A teraz - przebudzenie z ręką w nocniku:
http://pl.investing.com/equities/apple-computer-inc
Zmiana w ciągu od września 2012: z ceny 705.07$ do 435.00$ i dalej spada
Moje najszczersze gratulacje dla analityków giełdowych. Gdzieś czytałem nawet analityka, prognozującego wzrost do 2000$ za 1 akcję Apple w 1 połowie 2013 roku, ale niestety nie mam linka bo był to taki kretynizm, że nawet nie doczytałem do końca.
Wiem, że zaraz zostanę zakrzyczany przez Fanboyów, że Apple i tak jest najdroższą spółką świata (nieprawda), że Apple i tak ma ogromne zapasy gotówki (rzecz bardzo dyskusyjna) i że nie powinienem się tym interesować bo przecież nie handluję akcjami Apple (a skąd wiesz?).

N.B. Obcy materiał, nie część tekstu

Mada85 (Talon-Jost/SynCom): D-sorbitol biosynthesis I
Organism: an organism or community that the file does not name
4 reactions.

- D-glucose-6-phosphate <-> D-fructose-6-phosphate in the cytosol. D-glucose-6-phosphate aldose-ketose-isomerase (EC 5.3.1.9), no gene assigned.
- beta-D-Glucose 6-phosphate <-> D-fructose-6-phosphate in the cytosol. beta-D-Glucose 6-phosphate ketol-isomerase (EC 5.3.1.9), no gene assigned.
- D-glucose-6-phosphate <-> beta-D-Glucose 6-phosphate in the cytosol. alpha-D-Glucose 6-phosphate ketol-isomerase (EC 5.3.1.9), no gene assigned.
- 6-O-phosphonato-alpha-D-glucopyranose <-> 6-O-phosphonato-beta-D-fructofuranose in the cytosol. alpha-D-Glucose 6-phosphate ketol-isomerase (EC 5.3.1.9), no gene assigned.
# Membrane-associated phosphatidylinositol transfer protein 2 (gene PITPNM2, UniProt Q9BZ72, HMDBP07337, locus 12q24.31); also called NIR-3, PITPnm 2, Phosphatidylinositol transfer protein, membrane-associated 2, Pyk2 N-terminal domain-interacting receptor 3 (part 4 of 10)

Organism: Homo sapiens

## Associated metabolites
Transport in an organism or community that the file does not name (part 18 of 67)
Subsystem of HepG2_ecModel (SysBioChalmers/EnzymeConstrained_humanModels), a genome-scale metabolic model of an organism or community that the file does not name. It holds 14305 reactions and 619 genes.
The model file names no subsystems; reactions are grouped by the subsystem or pathway that their identifiers have in BiGG, VMH, KEGG or MetaCyc.

3738. (No2) (HMR_2193No2)
   6.61376e-11 prot_Q9BW72 [extracellular] + pmet_HMR_2193 [cytosol] → (2E)-octadecenoyl-CoA [cytosol] + H2O [cytosol]

3739. (No3) (HMR_2193No3)
   6.61376e-11 prot_B0YJ81 [extracellular] + pmet_HMR_2193 [cytosol] → (2E)-octadecenoyl-CoA [cytosol] + H2O [cytosol]

3740. (No4) (HMR_2193No4)
   6.61376e-11 prot_Q6Y1H2 [extracellular] + pmet_HMR_2193 [cytosol] → (2E)-octadecenoyl-CoA [cytosol] + H2O [cytosol]

3741. (No1) (HMR_2201No1)
   0.000102881 prot_Q9NYP7 [extracellular] + pmet_HMR_2201 [cytosol] → 3-oxoeicosanoyl-CoA [cytosol] + CO2 [cytosol] + CoA [cytosol]

3742. (No1) (HMR_2202No1)
   3-oxoeicosanoyl-CoA [cytosol] + H+ [cytosol] + NADPH [cytosol] + 4.78927e-05 prot_Q53GQ0 [extracellular] → 3-hydroxyeicosanoyl-CoA [cytosol] + NADP+ [cytosol]
   Genes: HSD17B12

3743. (No2) (HMR_2201No2)
   0.000102881 prot_Q9BW60 [extracellular] + pmet_HMR_2201 [cytosol] → 3-oxoeicosanoyl-CoA [cytosol] + CO2 [cytosol] + CoA [cytosol]

3744. (No3) (HMR_2201No3)
   0.000102881 prot_A1L3X0 [extracellular] + pmet_HMR_2201 [cytosol] → 3-oxoeicosanoyl-CoA [cytosol] + CO2 [cytosol] + CoA [cytosol]

3745. (No4) (HMR_2201No4)
   0.000102881 prot_Q9H5J4 [extracellular] + pmet_HMR_2201 [cytosol] → 3-oxoeicosanoyl-CoA [cytosol] + CO2 [cytosol] + CoA [cytosol]

3746. (No1) (HMR_2203No1)
   6.61376e-11 prot_Q9P035 [extracellular] + pmet_HMR_2203 [cytosol] → (2E)-eicosenoyl-CoA [cytosol] + H2O [cytosol]

3747. (No1) (HMR_2204No1)
   (2E)-eicosenoyl-CoA [cytosol] + H+ [cytosol] + NADPH [cytosol] + 0.00162443 prot_Q9NZ01 [extracellular] → eicosanoyl-CoA [cytosol] + NADP+ [cytosol]
   Genes: TECR

3748. (No2) (HMR_2203No2)
   6.61376e-11 prot_Q9BW72 [extracellular] + pmet_HMR_2203 [cytosol] → (2E)-eicosenoyl-CoA [cytosol] + H2O [cytosol]

3749. (No3) (HMR_2203No3)
   6.61376e-11 prot_B0YJ81 [extracellular] + pmet_HMR_2203 [cytosol] → (2E)-eicosenoyl-CoA [cytosol] + H2O [cytosol]

3750. (No4) (HMR_2203No4)
   6.61376e-11 prot_Q6Y1H2 [extracellular] + pmet_HMR_2203 [cytosol] → (2E)-eicosenoyl-CoA [cytosol] + H2O [cytosol]

3751. (No1) (HMR_2205No1)
   0.000102881 prot_Q9NYP7 [extracellular] + pmet_HMR_2205 [cytosol] → 3-oxodocosanoyl-CoA [cytosol] + CO2 [cytosol] + CoA [cytosol]

3752. (No1) (HMR_2208No1)
   3-oxodocosanoyl-CoA [cytosol] + H+ [cytosol] + NADPH [cytosol] + 4.78927e-05 prot_Q53GQ0 [extracellular] → 3-hydroxydocosanoyl-CoA [cytosol] + NADP+ [cytosol]
   Genes: HSD17B12

3753. (No2) (HMR_2205No2)
   0.000102881 prot_Q9BW60 [extracellular] + pmet_HMR_2205 [cytosol] → 3-oxodocosanoyl-CoA [cytosol] + CO2 [cytosol] + CoA [cytosol]

3754. (No3) (HMR_2205No3)
   0.000102881 prot_A1L3X0 [extracellular] + pmet_HMR_2205 [cytosol] → 3-oxodocosanoyl-CoA [cytosol] + CO2 [cytosol] + CoA [cytosol]

3755. (No4) (HMR_2205No4)
   0.000102881 prot_Q9H5J4 [extracellular] + pmet_HMR_2205 [cytosol] → 3-oxodocosanoyl-CoA [cytosol] + CO2 [cytosol] + CoA [cytosol]

3756. (No1) (HMR_2209No1)
   6.61376e-11 prot_Q9P035 [extracellular] + pmet_HMR_2209 [cytosol] → (2E)-docosenoyl-CoA [cytosol] + H2O [cytosol]

3757. (No1) (HMR_2210No1)
   (2E)-docosenoyl-CoA [cytosol] + H+ [cytosol] + NADPH [cytosol] + 0.00162443 prot_Q9NZ01 [extracellular] → docosanoyl-CoA [cytosol] + NADP+ [cytosol]
   Genes: TECR

3758. (No2) (HMR_2209No2)
   6.61376e-11 prot_Q9BW72 [extracellular] + pmet_HMR_2209 [cytosol] → (2E)-docosenoyl-CoA [cytosol] + H2O [cytosol]

3759. (No3) (HMR_2209No3)
   6.61376e-11 prot_B0YJ81 [extracellular] + pmet_HMR_2209 [cytosol] → (2E)-docosenoyl-CoA [cytosol] + H2O [cytosol]

3760. (No4) (HMR_2209No4)
   6.61376e-11 prot_Q6Y1H2 [extracellular] + pmet_HMR_2209 [cytosol] → (2E)-docosenoyl-CoA [cytosol] + H2O [cytosol]

3761. (No1) (HMR_2211No1)
   0.000102881 prot_Q9NYP7 [extracellular] + pmet_HMR_2211 [cytosol] → 3-oxotetracosanoyl-CoA [cytosol] + CO2 [cytosol] + CoA [cytosol]

3762. (No1) (HMR_2212No1)
   3-oxotetracosanoyl-CoA [cytosol] + H+ [cytosol] + NADPH [cytosol] + 4.78927e-05 prot_Q53GQ0 [extracellular] → 3-hydroxytetracosanoyl-CoA [cytosol] + NADP+ [cytosol]
   Genes: HSD17B12

3763. (No2) (HMR_2211No2)
   0.000102881 prot_Q9BW60 [extracellular] + pmet_HMR_2211 [cytosol] → 3-oxotetracosanoyl-CoA [cytosol] + CO2 [cytosol] + CoA [cytosol]

3764. (No3) (HMR_2211No3)
   0.000102881 prot_A1L3X0 [extracellular] + pmet_HMR_2211 [cytosol] → 3-oxotetracosanoyl-CoA [cytosol] + CO2 [cytosol] + CoA [cytosol]

3765. (No4) (HMR_2211No4)
   0.000102881 prot_Q9H5J4 [extracellular] + pmet_HMR_2211 [cytosol] → 3-oxotetracosanoyl-CoA [cytosol] + CO2 [cytosol] + CoA [cytosol]

3766. (No1) (HMR_2213No1)
   6.61376e-11 prot_Q9P035 [extracellular] + pmet_HMR_2213 [cytosol] → (2E)-tetracosenoyl-CoA [cytosol] + H2O [cytosol]

3767. (No1) (HMR_2214No1)
   (2E)-tetracosenoyl-CoA [cytosol] + H+ [cytosol] + NADPH [cytosol] + 0.00162443 prot_Q9NZ01 [extracellular] → NADP+ [cytosol] + tetracosanoyl-CoA [cytosol]
   Genes: TECR

3768. (No2) (HMR_2213No2)
   6.61376e-11 prot_Q9BW72 [extracellular] + pmet_HMR_2213 [cytosol] → (2E)-tetracosenoyl-CoA [cytosol] + H2O [cytosol]

3769. (No3) (HMR_2213No3)
   6.61376e-11 prot_B0YJ81 [extracellular] + pmet_HMR_2213 [cytosol] → (2E)-tetracosenoyl-CoA [cytosol] + H2O [cytosol]
Inositol phosphate metabolism in Citrobacter freundii 4 7 47CFAA
Subsystem of AGORA2 Citrobacter freundii 4 7 47CFAA, a genome-scale metabolic model of Citrobacter freundii 4 7 47CFAA, version 2.01. It holds 17 reactions and 18 genes.

reaction | equation | compartment | EC | gene rule | PMID
HMR_6549: 1-Phosphatidyl-1D-Myo-Inositol-3, 4-Bisphosphate 4-Phosphohydrolase | H2O + 1-phosphatidyl-1D-myo-inositol 3,4-bisphosphate(5-) => 1-phosphatidyl-1D-myo-inositol 3-phosphate(3-) + phosphate | cytosol | 3.1.3.66 | HMPREF9428_RS13085 | -
HMR_6550: Phosphatidylinositol-3, 4, 5-Trisphosphate 3-Phosphatase | H2O + 1-phosphatidyl-1D-myo-inositol 3,4-bisphosphate(5-) => 1-phosphatidyl-1D-myo-inositol 4-phosphate(3-) + phosphate | cytosol | 3.1.3.67 | WP_003832561.1 | -
PMIPPT: ATP:1-phosphatidyl-1D-myo-inositol-4-phosphate 5-phosphotransferase | ATP + 1-phosphatidyl-1D-myo-inositol 4-phosphate(3-) <=> ADP + H+ + phosphatidylinositol 4,5-bisphosphate | cytosol | - | aroK [WP_003023552.1] | -
MI13PP: Inositol-1, 3-Bisphosphate 3-Phosphatase | H2O + 1D-myo-Inositol 1,3-bisphosphate => 1D-myo-inositol 1-phosphate(2-) + phosphate | cytosol | 3.1.3.64 | WP_003832561.1 | -
MI1PP: Myo-Inositol 1-Phosphatase | H2O + 1D-myo-inositol 1-phosphate(2-) => myo-inositol + phosphate | cytosol | 3.1.3.25 | HMPREF9428_RS00300 | -
INS2D: inositol 2 dehydrogenase | myo-inositol + NAD+ => 2-Inosose + H+ + NADH | cytosol | 1.1.1.18 | WP_003826104.1 or WP_003826096.1 | -
2INSD: 2-Inosose dehydratase | 2-Inosose => D-2,3-Diketo 4-deoxy-epi-inositol + H2O | cytosol | 4.2.1.44 | HMPREF9428_RS21195 | -
DKDID: D-2,3-Diketo 4-deoxy-epi-inositol dehydratase | D-2,3-Diketo 4-deoxy-epi-inositol + H2O => 2-deoxy-5-keto-D-gluconic acid + H+ | cytosol | 3.7.1 | HMPREF9428_RS21230 | -
5DGCLURI: 5-deoxy-glucuronate isomerase (EC 5.3.1.-) | 5-Deoxy glucuronic acid <=> 2-deoxy-5-keto-D-gluconic acid | cytosol | 5.3.1.30 | WP_003826109.1 or HMPREF9428_RS21190 | -
D5KGK: 2-Deoxy-5-Keto-D-gluconate kinase | ATP + 2-deoxy-5-keto-D-gluconic acid => ADP + 6-phosphonato-5-dehydro-2-deoxy-D-gluconate(3-) + H+ | cytosol | 2.7.1.92 | (HMPREF9428_RS21190 or WP_003826109.1) and HMPREF9428_RS21200 | -
D5KGPA: 2-Deoxy-5-keto-D-gluconate 6-phosphate aldolase | 6-phosphonato-5-dehydro-2-deoxy-D-gluconate(3-) => Dihydroxyacetone phosphate + 3-oxopropanoate | cytosol | 4.1.2.29 | - | -
DKDID2: D-2,3-Dikety 4-deoxy-epi-inisitol dehydratase | D-2,3-Diketo 4-deoxy-epi-inositol + H2O => 5-Deoxy glucuronic acid + H+ | cytosol | 3.7.1.22 | HMPREF9428_RS21230 or HMPREF9428_RS02815 | -
MI145PK: Inositol-1, 4, 5-Trisphosphate 3-Kinase | ATP + 1D-myo-inositol 1,4,5-trisphosphate(6-) => ADP + H+ + 1D-myo-inositol 1,3,4,5-tetrakisphosphate(8-) | cytosol | - | WP_003831928.1 or HMPREF9428_RS08730 | -
MI34PP: Inositol-3, 4-Bisphosphate 4-Phosphatase | H2O + 1D-myo-Inositol 3,4-bisphosphate => 1D-myo-inositol 3-phosphate(2-) + phosphate | cytosol | 3.1.3.66 | HMPREF9428_RS13085 | -
MI3PP: Myo-Inositol 3-Phosphatase | H2O + 1D-myo-inositol 3-phosphate(2-) => myo-inositol + phosphate | cytosol | 3.1.3.25 | HMPREF9428_RS00300 | -
MI4PP: Myo-Inositol 4-Phosphatase | H2O + 1D-myo-inositol 4-phosphate(2-) => myo-inositol + phosphate | cytosol | 3.1.3.25 | HMPREF9428_RS00300 | -
MINOHPPH: myo-Inositol-hexakisphosphate 6-phosphohydrolase | H2O + myo-inositol hexakisphosphate(12-) <=> myo-inositol 1,3,4,5,6-pentakisphosphate(10-) + phosphate | cytosol | - | WP_003829946.1 or HMPREF9428_RS14110 or HMPREF9428_RS25030 or WP_071524277.1 | -
- cardiolipin (1-18:1, 2-18:1, 3-18:1, 4-16:1) [mitochondrial membrane] => 1.42997 cardiolipin backbone [mitochondrial membrane] + 0.254413 C16:1 chain [cytoplasm] + 0.8474 C18:1 chain [cytoplasm]. cardiolipin (1-18:1, 2-18:1, 3-18:1, 4-16:1) [mitochondrial membrane] SLIME rxn, no gene assigned. pseudo-reaction part of the SLIMEr formalism (PR #112); units in mg/gDWh
- cardiolipin (1-18:1, 2-18:1, 3-16:0, 4-18:1) [mitochondrial membrane] => 1.434 cardiolipin backbone [mitochondrial membrane] + 0.256429 C16:0 chain [cytoplasm] + 0.8474 C18:1 chain [cytoplasm]. cardiolipin (1-18:1, 2-18:1, 3-16:0, 4-18:1) [mitochondrial membrane] SLIME rxn, no gene assigned. pseudo-reaction part of the SLIMEr formalism (PR #112); units in mg/gDWh
- cardiolipin (1-18:1, 2-18:1, 3-16:1, 4-18:1) [mitochondrial membrane] => 1.42997 cardiolipin backbone [mitochondrial membrane] + 0.254413 C16:1 chain [cytoplasm] + 0.8474 C18:1 chain [cytoplasm]. cardiolipin (1-18:1, 2-18:1, 3-16:1, 4-18:1) [mitochondrial membrane] SLIME rxn, no gene assigned. pseudo-reaction part of the SLIMEr formalism (PR #112); units in mg/gDWh
- cardiolipin (1-16:0, 2-16:1, 3-18:1, 4-18:1) [mitochondrial membrane] => 1.40393 cardiolipin backbone [mitochondrial membrane] + 0.256429 C16:0 chain [cytoplasm] + 0.254413 C16:1 chain [cytoplasm] + 0.564934 C18:1 chain [cytoplasm]. cardiolipin (1-16:0, 2-16:1, 3-18:1, 4-18:1) [mitochondrial membrane] SLIME rxn, no gene assigned. pseudo-reaction part of the SLIMEr formalism (PR #112); units in mg/gDWh
- cardiolipin (1-16:1, 2-16:1, 3-18:1, 4-18:1) [mitochondrial membrane] => 1.40191 cardiolipin backbone [mitochondrial membrane] + 0.508826 C16:1 chain [cytoplasm] + 0.564934 C18:1 chain [cytoplasm]. cardiolipin (1-16:1, 2-16:1, 3-18:1, 4-18:1) [mitochondrial membrane] SLIME rxn, no gene assigned. pseudo-reaction part of the SLIMEr formalism (PR #112); units in mg/gDWh
- cardiolipin (1-18:0, 2-16:1, 3-18:1, 4-18:1) [mitochondrial membrane] => 1.43198 cardiolipin backbone [mitochondrial membrane] + 0.254413 C16:1 chain [cytoplasm] + 0.284483 C18:0 chain [cytoplasm] + 0.564934 C18:1 chain [cytoplasm]. cardiolipin (1-18:0, 2-16:1, 3-18:1, 4-18:1) [mitochondrial membrane] SLIME rxn, no gene assigned. pseudo-reaction part of the SLIMEr formalism (PR #112); units in mg/gDWh
- cardiolipin (1-18:1, 2-16:1, 3-18:1, 4-18:1) [mitochondrial membrane] => 1.42997 cardiolipin backbone [mitochondrial membrane] + 0.254413 C16:1 chain [cytoplasm] + 0.8474 C18:1 chain [cytoplasm]. cardiolipin (1-18:1, 2-16:1, 3-18:1, 4-18:1) [mitochondrial membrane] SLIME rxn, no gene assigned. pseudo-reaction part of the SLIMEr formalism (PR #112); units in mg/gDWh
- cardiolipin (1-16:0, 2-18:1, 3-18:1, 4-18:1) [mitochondrial membrane] => 1.43198 cardiolipin backbone [mitochondrial membrane] + 0.256429 C16:0 chain [cytoplasm] + 0.8474 C18:1 chain [cytoplasm]. cardiolipin (1-16:0, 2-18:1, 3-18:1, 4-18:1) [mitochondrial membrane] SLIME rxn, no gene assigned. pseudo-reaction part of the SLIMEr formalism (PR #112); units in mg/gDWh
- cardiolipin (1-16:1, 2-18:1, 3-18:1, 4-18:1) [mitochondrial membrane] => 1.42997 cardiolipin backbone [mitochondrial membrane] + 0.254413 C16:1 chain [cytoplasm] + 0.8474 C18:1 chain [cytoplasm]. cardiolipin (1-16:1, 2-18:1, 3-18:1, 4-18:1) [mitochondrial membrane] SLIME rxn, no gene assigned. pseudo-reaction part of the SLIMEr formalism (PR #112); units in mg/gDWh
Reaction sequence 15
(1) CO2 + D-Ribulose 1,5-bisphosphate <=> 3-Phospho-D-glycerate. Reaction R00024. No gene of this genome is placed on this step.
(2) 3-Phospho-D-glycerate <=> 3-Phospho-D-glyceroyl phosphate. Reaction R01512. No gene of this genome is placed on this step.
(3) 3-Phospho-D-glyceroyl phosphate <=> D-Glyceraldehyde 3-phosphate. Reaction R01061 (gap), as in step 2 of reaction sequence 7.
(4) D-Glyceraldehyde 3-phosphate <=> Glycerone phosphate. Reaction R01015 (tpiA), as in step 1 of reaction sequence 7.
(5) D-Glyceraldehyde 3-phosphate + Glycerone phosphate <=> D-Fructose 1,6-bisphosphate. D-Fructose 1,6-bisphosphate <=> Glycerone phosphate + D-Glyceraldehyde 3-phosphate (R01068, EC 4.1.2.13). Catalysed by fructose-bisphosphate aldolase, class II: fbaA (QN215_01705).
(6) D-Fructose 1,6-bisphosphate <=> D-Fructose 6-phosphate. Reaction R00762. No gene of this genome is placed on this step.
(7) D-Fructose 6-phosphate + D-Glyceraldehyde 3-phosphate <=> D-Erythrose 4-phosphate + D-Xylulose 5-phosphate. Reaction R01067 (tkt), as in step 8 of reaction sequence 1.
(8) D-Erythrose 4-phosphate + Glycerone phosphate <=> Sedoheptulose 1,7-bisphosphate. Sedoheptulose 1,7-bisphosphate <=> Glycerone phosphate + D-Erythrose 4-phosphate (R01829, EC 4.1.2.13). Catalysed by fructose-bisphosphate aldolase, class II: fbaA.
(9) From the product of step 7: D-Erythrose 4-phosphate + D-Fructose 6-phosphate <=> Sedoheptulose 7-phosphate + D-Glyceraldehyde 3-phosphate. Reaction R08575 (tal), as in step 7 of reaction sequence 1.
(10) From the product of step 8: Sedoheptulose 1,7-bisphosphate <=> Sedoheptulose 7-phosphate. Reaction R01845. No gene of this genome is placed on this step.
(11) Sedoheptulose 7-phosphate + D-Glyceraldehyde 3-phosphate <=> D-Ribose 5-phosphate + D-Xylulose 5-phosphate. Reaction R01641 (tkt), as in step 6 of reaction sequence 1.
(12) D-Ribose 5-phosphate <=> D-Ribulose 5-phosphate. Reaction R01056 (rpiA), as in step 5 of reaction sequence 1.
(13) From the product of step 11: D-Xylulose 5-phosphate <=> D-Ribulose 5-phosphate. Reaction R01529 (rpe), as in step 4 of reaction sequence 1.
(14) D-Ribulose 5-phosphate <=> D-Ribulose 1,5-bisphosphate. Reaction R01523. No gene of this genome is placed on this step.

Reaction sequence 16
(1) Phosphoenolpyruvate + D-Erythrose 4-phosphate <=> 2-Dehydro-3-deoxy-D-arabino-heptonate 7-phosphate. Phosphoenolpyruvate + D-Erythrose 4-phosphate + H2O <=> 2-Dehydro-3-deoxy-D-arabino-heptonate 7-phosphate + Orthophosphate (R01826, EC 2.5.1.54). Catalysed by 3-deoxy-7-phosphoheptulonate synthase: QN215_08615.
(2) 2-Dehydro-3-deoxy-D-arabino-heptonate 7-phosphate <=> 3-Dehydroquinate. 2-Dehydro-3-deoxy-D-arabino-heptonate 7-phosphate <=> 3-Dehydroquinate + Orthophosphate (R03083, EC 4.2.3.4). Catalysed by shikimate kinase / 3-dehydroquinate synthase: QN215_04770.
(3) 3-Dehydroquinate <=> 3-Dehydroshikimate. 3-Dehydroquinate <=> 3-Dehydroshikimate + H2O (R03084, EC 4.2.1.10). Catalysed by 3-dehydroquinate dehydratase II: aroQ (QN215_04775).
(4) 3-Dehydroshikimate <=> Shikimate. Reaction R02413. No gene of this genome is placed on this step.
(5) Shikimate <=> Shikimate 3-phosphate. ATP + Shikimate <=> ADP + Shikimate 3-phosphate (R02412, EC 2.7.1.71). Catalysed by shikimate kinase / 3-dehydroquinate synthase: QN215_04770.
(6) Shikimate 3-phosphate <=> 5-O-(1-Carboxyvinyl)-3-phosphoshikimate. Phosphoenolpyruvate + Shikimate 3-phosphate <=> Orthophosphate + 5-O-(1-Carboxyvinyl)-3-phosphoshikimate (R03460, EC 2.5.1.19). Catalysed by 3-phosphoshikimate 1-carboxyvinyltransferase: aroA (QN215_04665).
(7) 5-O-(1-Carboxyvinyl)-3-phosphoshikimate <=> Chorismate. 5-O-(1-Carboxyvinyl)-3-phosphoshikimate <=> Chorismate + Orthophosphate (R01714, EC 4.2.3.5). Catalysed by chorismate synthase: aroC (QN215_04765).

Reaction sequence 17
(1) ADP <=> dADP. dADP + Thioredoxin disulfide + H2O <=> Thioredoxin + ADP (R02017, EC 1.17.4.1). Catalysed by ribonucleoside-diphosphate reductase alpha chain: nrdE (QN215_07650); ribonucleoside-diphosphate reductase beta chain: nrdF (QN215_07580).
(2) dADP <=> dATP. Reaction R01137. No gene of this genome is placed on this step.
(3) New starting compound: GDP <=> dGDP. dGDP + Thioredoxin disulfide + H2O <=> GDP + Thioredoxin (R02019, EC 1.17.4.1). Catalysed by ribonucleoside-diphosphate reductase alpha chain: nrdE; ribonucleoside-diphosphate reductase beta chain: nrdF.
(4) dGDP <=> dGTP. Reaction R01857. No gene of this genome is placed on this step.
(5) New starting compound: CDP <=> dCDP. dCDP + Thioredoxin disulfide + H2O <=> Thioredoxin + CDP (R02024, EC 1.17.4.1). Catalysed by ribonucleoside-diphosphate reductase alpha chain: nrdE; ribonucleoside-diphosphate reductase beta chain: nrdF.
(6) dCDP <=> dCTP. Reaction R02326. No gene of this genome is placed on this step.
(7) New starting compound: UDP <=> dUDP. dUDP + Thioredoxin disulfide + H2O <=> Thioredoxin + UDP (R02018, EC 1.17.4.1). Catalysed by ribonucleoside-diphosphate reductase alpha chain: nrdE; ribonucleoside-diphosphate reductase beta chain: nrdF.
(8) dUDP <=> dUTP. Reaction R02331. No gene of this genome is placed on this step.
Pentose Phosphate Pathway in an organism or community that the file does not name
Subsystem of 137 (SBRG/bigg_models), a genome-scale metabolic model of an organism or community that the file does not name. It holds 12 reactions and 14 genes.

reaction | equation | compartment | EC | gene rule | PMID
G6PDH2r: Glucose 6-phosphate dehydrogenase | NADP+ + D-Glucose 6-phosphate <-> 6-phospho-D-glucono-1,5-lactone + H+ + NADPH | cytosol | 1.1.1.363, 1.1.1.49 | ECNA114_1899 | -
PGL: 6-phosphogluconolactonase | H2O + 6-phospho-D-glucono-1,5-lactone -> 6-Phospho-D-gluconate + H+ | cytosol | 3.1.1.31 | ECNA114_0698 | -
EDD: 6-phosphogluconate dehydratase | 6-Phospho-D-gluconate -> H2O + 2-Dehydro-3-deoxy-D-gluconate 6-phosphate | cytosol | 4.2.1.12 | ECNA114_1898 | -
EDA: 2-dehydro-3-deoxy-phosphogluconate aldolase | 2-Dehydro-3-deoxy-D-gluconate 6-phosphate -> Pyruvate + Glyceraldehyde 3-phosphate | cytosol | 4.1.2.14, 4.1.2.55 | ECNA114_1897 | -
TALA: Transaldolase | Sedoheptulose 7-phosphate + Glyceraldehyde 3-phosphate <-> D-Fructose 6-phosphate + D-Erythrose 4-phosphate | cytosol | 2.2.1.2 | ECNA114_2530 or ECNA114_4652 | -
FBA3: Sedoheptulose 1,7-bisphosphate D-glyceraldehyde-3-phosphate-lyase | Sedoheptulose 1,7-bisphosphate <-> D-Erythrose 4-phosphate + Dihydroxyacetone phosphate | cytosol | 4.1.2, 4.1.2.13 | ECNA114_2965 | -
TKT2: Transketolase | D-Erythrose 4-phosphate + D-Xylulose 5-phosphate <-> Glyceraldehyde 3-phosphate + D-Fructose 6-phosphate | cytosol | 2.2.1.1 | ECNA114_2531 or ECNA114_2531 | -
TKT1: Transketolase | alpha-D-Ribose 5-phosphate + D-Xylulose 5-phosphate <-> Glyceraldehyde 3-phosphate + Sedoheptulose 7-phosphate | cytosol | 2.2.1.1 | ECNA114_2531 or ECNA114_2531 | -
PFK_3: Phosphofructokinase (s7p) | Sedoheptulose 7-phosphate + ATP -> Sedoheptulose 1,7-bisphosphate + H+ + ADP | cytosol | 2.7.1, 2.7.1.11 | ECNA114_4055 | -
GND: Phosphogluconate dehydrogenase | NADP+ + 6-Phospho-D-gluconate -> CO2 + NADPH + D-Ribulose 5-phosphate | cytosol | 1.1.1.351, 1.1.1.44 | ECNA114_0877 | -
RPE: Ribulose 5-phosphate 3-epimerase | D-Ribulose 5-phosphate <-> D-Xylulose 5-phosphate | cytosol | 5.1.3.1 | ECNA114_4332 or ECNA114_3483 | -
RPI: Ribose-5-phosphate isomerase | alpha-D-Ribose 5-phosphate <-> D-Ribulose 5-phosphate | cytosol | 5.3.1.6 | ECNA114_2956 or ECNA114_4273 | -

Prawda jest taka, że od ponad 1/2 roku Apple ma ogromny problem. Spadek wartości akcji o circa 30% to już nie jest "obniżka", czy też "korekta kursu", tylko wyraźny odwrót inwestorów.
Marzec będzie dla Apple miesiącem przełomowym. Oczekiwania są takie, że pokażą jakiś rewolucyjny (re-invented) produkt, a jeśli nie - to akcje polecą w dół w jeszcze szybszym tempie.
Co prawda - krążą pogłoski o jakimś działającym nawet 24 godziny bez ładowania zegarku lub nowym Apple TV (produkt znany wyłącznie najbardziej zagorzałym Fanboyom), ale nie ma szans, że by tego typu zabawki mogły zmienić nastawienie inwestorów. Jakoś nie widzę w wyobraźni kolejek najbardziej nawet fanatycznych wyznawców Apple, ustawiających się w całonocnych kolejkach, żeby kupić zegarek.